Cardiolipin Biosynthesis CL(20:4(5Z,8Z,11Z,14Z)/18:1(11Z)/20:4(5Z,8Z,11Z,14Z)/20:4(5Z,8Z,11Z,14Z)) (SMP0029639, PW030516)

Organism: Homo sapiens
Category: Metabolite Pathway / Metabolic

Reactions
1. NADH + Dihydroxyacetone phosphate + Hydrogen Ion => NAD + Glycerol 3-phosphate; enzyme: Glycerol-3-phosphate dehydrogenase [NAD(+)], cytoplasmic (GPD1)
2. Arachidonyl-CoA + Glycerol 3-phosphate => Coenzyme A + LPA(20:4(5Z,8Z,11Z,14Z)/0:0); enzyme: Glycerol-3-phosphate acyltransferase 1, mitochondrial (GPAM)
3. LPA(20:4(5Z,8Z,11Z,14Z)/0:0) + cis-Vaccenoyl-CoA => Coenzyme A + PA(20:4(5Z,8Z,11Z,14Z)/18:1(11Z)); enzyme: 1-acyl-sn-glycerol-3-phosphate acyltransferase epsilon (AGPAT5)
4. Cytidine triphosphate + PA(20:4(5Z,8Z,11Z,14Z)/18:1(11Z)) => CDP-DG(20:4(5Z,8Z,11Z,14Z)/18:1(11Z)) + Pyrophosphate; enzyme: Phosphatidate cytidylyltransferase 2 (CDS2); EC 2.7.7.41
5. CDP-DG(20:4(5Z,8Z,11Z,14Z)/18:1(11Z)) + Glycerol 3-phosphate => Cytidine monophosphate + PGP(20:4(5Z,8Z,11Z,14Z)/18:1(11Z)); enzyme: CDP-diacylglycerol--glycerol-3-phosphate 3-phosphatidyltransferase, mitochondrial (PGS1); EC 2.7.8.5
6. Water + PGP(20:4(5Z,8Z,11Z,14Z)/18:1(11Z)) => Phosphate + PG(20:4(5Z,8Z,11Z,14Z)/18:1(11Z)); enzyme: Phosphatidylglycerophosphatase and protein-tyrosine phosphatase 1 (PTPMT1)
7. CDP-DG(20:4(5Z,8Z,11Z,14Z)/20:4(5Z,8Z,11Z,14Z)) + PG(20:4(5Z,8Z,11Z,14Z)/18:1(11Z)) => Cytidine monophosphate + CL(20:4(5Z,8Z,11Z,14Z)/18:1(11Z)/20:4(5Z,8Z,11Z,14Z)/20:4(5Z,8Z,11Z,14Z)); enzyme: Cardiolipin synthase (CRLS1)

Linked pathways
Glycolysis via Dihydroxyacetone phosphate

Proteins
Phosphatidate cytidylyltransferase 2 (CDS2, O95674); Cardiolipin synthase (CRLS1, Q9UJA2); CDP-diacylglycerol--glycerol-3-phosphate 3-phosphatidyltransferase, mitochondrial (PGS1, Q32NB8); Glycerol-3-phosphate acyltransferase 1, mitochondrial (GPAM, Q9HCL2); Glycerol-3-phosphate dehydrogenase [NAD(+)], cytoplasmic (GPD1, P21695); Phosphatidylglycerophosphatase and protein-tyrosine phosphatase 1 (PTPMT1, Q8WUK0); 1-acyl-sn-glycerol-3-phosphate acyltransferase epsilon (AGPAT5, Q9NUQ2)

Metabolites
Arachidonyl-CoA; CDP-DG(20:4(5Z,8Z,11Z,14Z)/18:1(11Z)); CDP-DG(20:4(5Z,8Z,11Z,14Z)/20:4(5Z,8Z,11Z,14Z)); CL(20:4(5Z,8Z,11Z,14Z)/18:1(11Z)/20:4(5Z,8Z,11Z,14Z)/20:4(5Z,8Z,11Z,14Z)); Coenzyme A; Cytidine monophosphate; Cytidine triphosphate; Dihydroxyacetone phosphate; Glycerol 3-phosphate; Hydrogen Ion; LPA(20:4(5Z,8Z,11Z,14Z)/0:0); NAD; NADH; PA(20:4(5Z,8Z,11Z,14Z)/18:1(11Z)); PG(20:4(5Z,8Z,11Z,14Z)/18:1(11Z)); PGP(20:4(5Z,8Z,11Z,14Z)/18:1(11Z)); Phosphate; Pyrophosphate; Water; cis-Vaccenoyl-CoA

Summary
Cardiolipin (CL) is an important component of the inner mitochondrial membrane where it constitutes about 20% of the total lipid composition. It is essential for the optimal function of numerous enzymes that are involved in mitochondrial energy metabolism. (Wikipedia) Cardiolipin biosynthesis occurs mainly in the mitochondria, but there also exists an alternative synthesis route for CDP-diacylglycerol that takes place in the endoplasmic reticulum. This second route may supplement this pathway. All membrane-localized enzymes are coloured dark green in the image. First, dihydroxyacetone phosphate (or glycerone phosphate) from glycolysis is used by the cytosolic enzyme glycerol-3-phosphate dehydrogenase [NAD(+)] to synthesize sn-glycerol 3-phosphate. Second, the mitochondrial outer membrane enzyme glycerol-3-phosphate acyltransferase esterifies an acyl-group to the sn-1 position of sn-glycerol 3-phosphate to form 1-acyl-sn-glycerol 3-phosphate (lysophosphatidic acid or LPA). Third, the enzyme 1-acyl-sn-glycerol-3-phosphate acyltransferase converts LPA into phosphatidic acid (PA or 1,2-diacyl-sn-glycerol 3-phosphate) by esterifying an acyl-group to the sn-2 position of the glycerol backbone. PA is then transferred to the inner mitochondrial membrane to continue cardiolipin synthesis. Fourth, magnesium-dependent phosphatidate cytidylyltransferase catalyzes the conversion of PA into CDP-diacylglycerol. Fifth, CDP-diacylglycerol--glycerol-3-phosphate 3-phosphatidyltransferase synthesizes phosphatidylglycerophosphate (PGP). Sixth, phosphatidylglycerophosphatase and protein-tyrosine phosphatase dephosphorylates PGP to form phosphatidylglycerol (PG). Last, cardiolipin synthase catalyzes the synthesis of cardiolipin by transferring a phosphatidyl group from a second CDP-diacylglycerol to PG. It requires a divalent metal cation cofactor.

References
PMID 16678169, PMID 21173190, PMID 22409430, PMID 18238778, PMID 16460752, PMID 24549054, PMID 7772607, PMID 14702039, PMID 17974005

#####

▸ **How to complete this task**
The required output is a copy of each line in the records where the string "triphosphate" occurs.

▸ **Solution to this problem**
4. Cytidine triphosphate + PA(20:4(5Z,8Z,11Z,14Z)/18:1(11Z)) => CDP-DG(20:4(5Z,8Z,11Z,14Z)/18:1(11Z)) + Pyrophosphate; enzyme: Phosphatidate cytidylyltransferase 2 (CDS2); EC 2.7.7.41
Arachidonyl-CoA; CDP-DG(20:4(5Z,8Z,11Z,14Z)/18:1(11Z)); CDP-DG(20:4(5Z,8Z,11Z,14Z)/20:4(5Z,8Z,11Z,14Z)); CL(20:4(5Z,8Z,11Z,14Z)/18:1(11Z)/20:4(5Z,8Z,11Z,14Z)/20:4(5Z,8Z,11Z,14Z)); Coenzyme A; Cytidine monophosphate; Cytidine triphosphate; Dihydroxyacetone phosphate; Glycerol 3-phosphate; Hydrogen Ion; LPA(20:4(5Z,8Z,11Z,14Z)/0:0); NAD; NADH; PA(20:4(5Z,8Z,11Z,14Z)/18:1(11Z)); PG(20:4(5Z,8Z,11Z,14Z)/18:1(11Z)); PGP(20:4(5Z,8Z,11Z,14Z)/18:1(11Z)); Phosphate; Pyrophosphate; Water; cis-Vaccenoyl-CoA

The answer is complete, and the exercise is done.